[Work request] Extract all lines that hold "dehydrogenase" from the records below.

[Data records]
******************************

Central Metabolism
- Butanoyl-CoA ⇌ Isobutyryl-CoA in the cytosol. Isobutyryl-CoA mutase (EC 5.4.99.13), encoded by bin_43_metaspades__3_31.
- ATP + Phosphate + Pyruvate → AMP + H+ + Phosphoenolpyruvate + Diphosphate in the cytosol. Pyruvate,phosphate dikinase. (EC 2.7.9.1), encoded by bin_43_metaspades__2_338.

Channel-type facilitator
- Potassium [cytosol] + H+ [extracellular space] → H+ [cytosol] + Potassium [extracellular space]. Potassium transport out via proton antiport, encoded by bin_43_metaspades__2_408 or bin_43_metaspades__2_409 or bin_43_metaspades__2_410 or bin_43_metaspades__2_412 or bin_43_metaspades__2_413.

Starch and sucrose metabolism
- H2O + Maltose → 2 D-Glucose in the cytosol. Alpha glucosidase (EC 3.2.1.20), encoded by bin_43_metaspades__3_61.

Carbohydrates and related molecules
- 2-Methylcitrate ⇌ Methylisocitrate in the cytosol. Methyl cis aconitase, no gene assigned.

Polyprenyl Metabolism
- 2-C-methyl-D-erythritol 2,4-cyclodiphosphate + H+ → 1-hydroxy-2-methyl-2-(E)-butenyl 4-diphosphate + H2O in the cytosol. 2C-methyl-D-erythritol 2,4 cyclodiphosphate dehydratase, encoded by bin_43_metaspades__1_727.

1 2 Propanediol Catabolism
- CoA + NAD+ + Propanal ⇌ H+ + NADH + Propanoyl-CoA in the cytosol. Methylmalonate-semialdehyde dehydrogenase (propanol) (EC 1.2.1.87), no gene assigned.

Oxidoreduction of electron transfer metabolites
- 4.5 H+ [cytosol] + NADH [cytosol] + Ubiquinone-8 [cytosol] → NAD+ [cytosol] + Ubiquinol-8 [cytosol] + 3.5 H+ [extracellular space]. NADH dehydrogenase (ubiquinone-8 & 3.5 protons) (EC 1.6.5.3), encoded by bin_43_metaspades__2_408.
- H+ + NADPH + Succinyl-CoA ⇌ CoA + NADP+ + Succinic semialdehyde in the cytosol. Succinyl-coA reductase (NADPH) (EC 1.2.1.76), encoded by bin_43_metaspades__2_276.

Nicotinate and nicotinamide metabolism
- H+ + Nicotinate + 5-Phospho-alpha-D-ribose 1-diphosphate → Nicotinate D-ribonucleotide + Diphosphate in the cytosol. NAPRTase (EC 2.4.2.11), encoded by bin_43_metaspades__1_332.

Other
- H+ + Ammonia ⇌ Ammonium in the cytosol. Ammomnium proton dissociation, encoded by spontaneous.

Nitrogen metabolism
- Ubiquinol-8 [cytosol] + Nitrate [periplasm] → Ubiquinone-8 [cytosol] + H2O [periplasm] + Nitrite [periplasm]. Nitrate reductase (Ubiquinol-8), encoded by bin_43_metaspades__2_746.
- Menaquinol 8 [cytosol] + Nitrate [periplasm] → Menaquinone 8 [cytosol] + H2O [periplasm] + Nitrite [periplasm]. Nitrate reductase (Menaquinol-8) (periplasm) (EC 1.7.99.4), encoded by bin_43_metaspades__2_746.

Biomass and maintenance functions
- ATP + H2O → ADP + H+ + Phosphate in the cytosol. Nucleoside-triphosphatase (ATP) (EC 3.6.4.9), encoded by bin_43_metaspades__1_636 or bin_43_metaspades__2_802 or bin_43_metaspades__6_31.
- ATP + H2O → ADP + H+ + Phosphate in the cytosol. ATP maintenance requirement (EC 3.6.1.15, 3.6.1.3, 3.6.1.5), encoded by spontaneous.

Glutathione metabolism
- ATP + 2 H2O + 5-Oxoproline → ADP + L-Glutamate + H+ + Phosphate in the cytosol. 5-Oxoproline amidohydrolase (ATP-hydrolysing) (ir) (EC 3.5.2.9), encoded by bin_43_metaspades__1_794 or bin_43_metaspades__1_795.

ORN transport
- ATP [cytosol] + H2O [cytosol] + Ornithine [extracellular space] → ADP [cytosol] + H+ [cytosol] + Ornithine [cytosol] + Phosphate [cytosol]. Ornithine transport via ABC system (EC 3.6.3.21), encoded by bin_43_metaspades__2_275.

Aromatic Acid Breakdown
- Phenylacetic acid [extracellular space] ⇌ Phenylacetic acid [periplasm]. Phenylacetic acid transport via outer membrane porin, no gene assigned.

******************************

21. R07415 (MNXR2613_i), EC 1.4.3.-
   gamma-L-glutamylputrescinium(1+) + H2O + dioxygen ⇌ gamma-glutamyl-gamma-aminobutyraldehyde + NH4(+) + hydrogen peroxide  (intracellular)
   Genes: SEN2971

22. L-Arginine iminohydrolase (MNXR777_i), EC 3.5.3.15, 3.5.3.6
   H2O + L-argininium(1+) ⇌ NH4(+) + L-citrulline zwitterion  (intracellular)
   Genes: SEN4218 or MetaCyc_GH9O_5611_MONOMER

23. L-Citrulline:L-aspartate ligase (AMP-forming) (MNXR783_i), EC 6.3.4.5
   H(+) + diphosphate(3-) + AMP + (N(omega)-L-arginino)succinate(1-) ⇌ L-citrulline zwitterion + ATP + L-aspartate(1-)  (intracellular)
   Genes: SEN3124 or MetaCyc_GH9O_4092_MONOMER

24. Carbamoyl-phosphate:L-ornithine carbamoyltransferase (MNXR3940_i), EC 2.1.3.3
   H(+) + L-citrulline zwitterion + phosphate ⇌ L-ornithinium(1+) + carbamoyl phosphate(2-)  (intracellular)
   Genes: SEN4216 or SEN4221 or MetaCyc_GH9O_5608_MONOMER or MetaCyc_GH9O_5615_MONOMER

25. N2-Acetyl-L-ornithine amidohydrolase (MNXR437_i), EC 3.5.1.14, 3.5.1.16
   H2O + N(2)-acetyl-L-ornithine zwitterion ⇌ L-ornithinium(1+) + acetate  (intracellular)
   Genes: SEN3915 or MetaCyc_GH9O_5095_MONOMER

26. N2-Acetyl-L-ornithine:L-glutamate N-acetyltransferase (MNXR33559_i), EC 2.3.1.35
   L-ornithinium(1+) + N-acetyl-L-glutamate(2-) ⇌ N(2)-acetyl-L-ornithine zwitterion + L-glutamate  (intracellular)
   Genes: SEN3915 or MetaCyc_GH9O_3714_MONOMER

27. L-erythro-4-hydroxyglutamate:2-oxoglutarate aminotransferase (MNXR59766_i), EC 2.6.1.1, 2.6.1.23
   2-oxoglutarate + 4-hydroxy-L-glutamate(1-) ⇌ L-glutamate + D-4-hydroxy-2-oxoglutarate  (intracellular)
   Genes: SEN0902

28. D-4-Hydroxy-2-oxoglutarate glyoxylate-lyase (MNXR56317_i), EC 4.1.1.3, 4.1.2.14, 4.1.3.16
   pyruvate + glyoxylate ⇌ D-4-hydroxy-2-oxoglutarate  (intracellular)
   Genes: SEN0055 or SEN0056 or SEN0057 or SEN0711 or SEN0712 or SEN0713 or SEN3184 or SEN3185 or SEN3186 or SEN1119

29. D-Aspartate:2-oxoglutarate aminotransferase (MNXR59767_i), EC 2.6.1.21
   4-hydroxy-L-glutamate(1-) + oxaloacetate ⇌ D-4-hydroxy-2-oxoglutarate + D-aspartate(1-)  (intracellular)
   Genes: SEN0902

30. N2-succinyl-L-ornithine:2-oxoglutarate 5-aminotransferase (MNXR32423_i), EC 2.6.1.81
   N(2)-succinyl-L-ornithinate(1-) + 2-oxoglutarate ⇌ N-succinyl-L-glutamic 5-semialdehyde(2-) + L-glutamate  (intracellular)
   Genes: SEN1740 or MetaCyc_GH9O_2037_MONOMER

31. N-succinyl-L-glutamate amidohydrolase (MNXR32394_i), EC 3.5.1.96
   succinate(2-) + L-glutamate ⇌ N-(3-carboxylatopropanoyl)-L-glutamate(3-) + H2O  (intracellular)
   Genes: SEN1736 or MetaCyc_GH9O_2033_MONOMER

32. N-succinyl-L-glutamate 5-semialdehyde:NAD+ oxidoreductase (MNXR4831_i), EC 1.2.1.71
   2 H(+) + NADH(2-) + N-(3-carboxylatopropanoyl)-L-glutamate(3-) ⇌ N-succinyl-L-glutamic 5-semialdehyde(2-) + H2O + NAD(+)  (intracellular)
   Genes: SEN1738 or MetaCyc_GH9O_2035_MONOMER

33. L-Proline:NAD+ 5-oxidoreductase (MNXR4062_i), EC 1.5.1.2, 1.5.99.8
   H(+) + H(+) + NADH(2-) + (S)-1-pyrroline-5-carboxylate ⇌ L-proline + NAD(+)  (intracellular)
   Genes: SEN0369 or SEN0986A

******************************

[Output]
- CoA + NAD+ + Propanal ⇌ H+ + NADH + Propanoyl-CoA in the cytosol. Methylmalonate-semialdehyde dehydrogenase (propanol) (EC 1.2.1.87), no gene assigned.
- 4.5 H+ [cytosol] + NADH [cytosol] + Ubiquinone-8 [cytosol] → NAD+ [cytosol] + Ubiquinol-8 [cytosol] + 3.5 H+ [extracellular space]. NADH dehydrogenase (ubiquinone-8 & 3.5 protons) (EC 1.6.5.3), encoded by bin_43_metaspades__2_408.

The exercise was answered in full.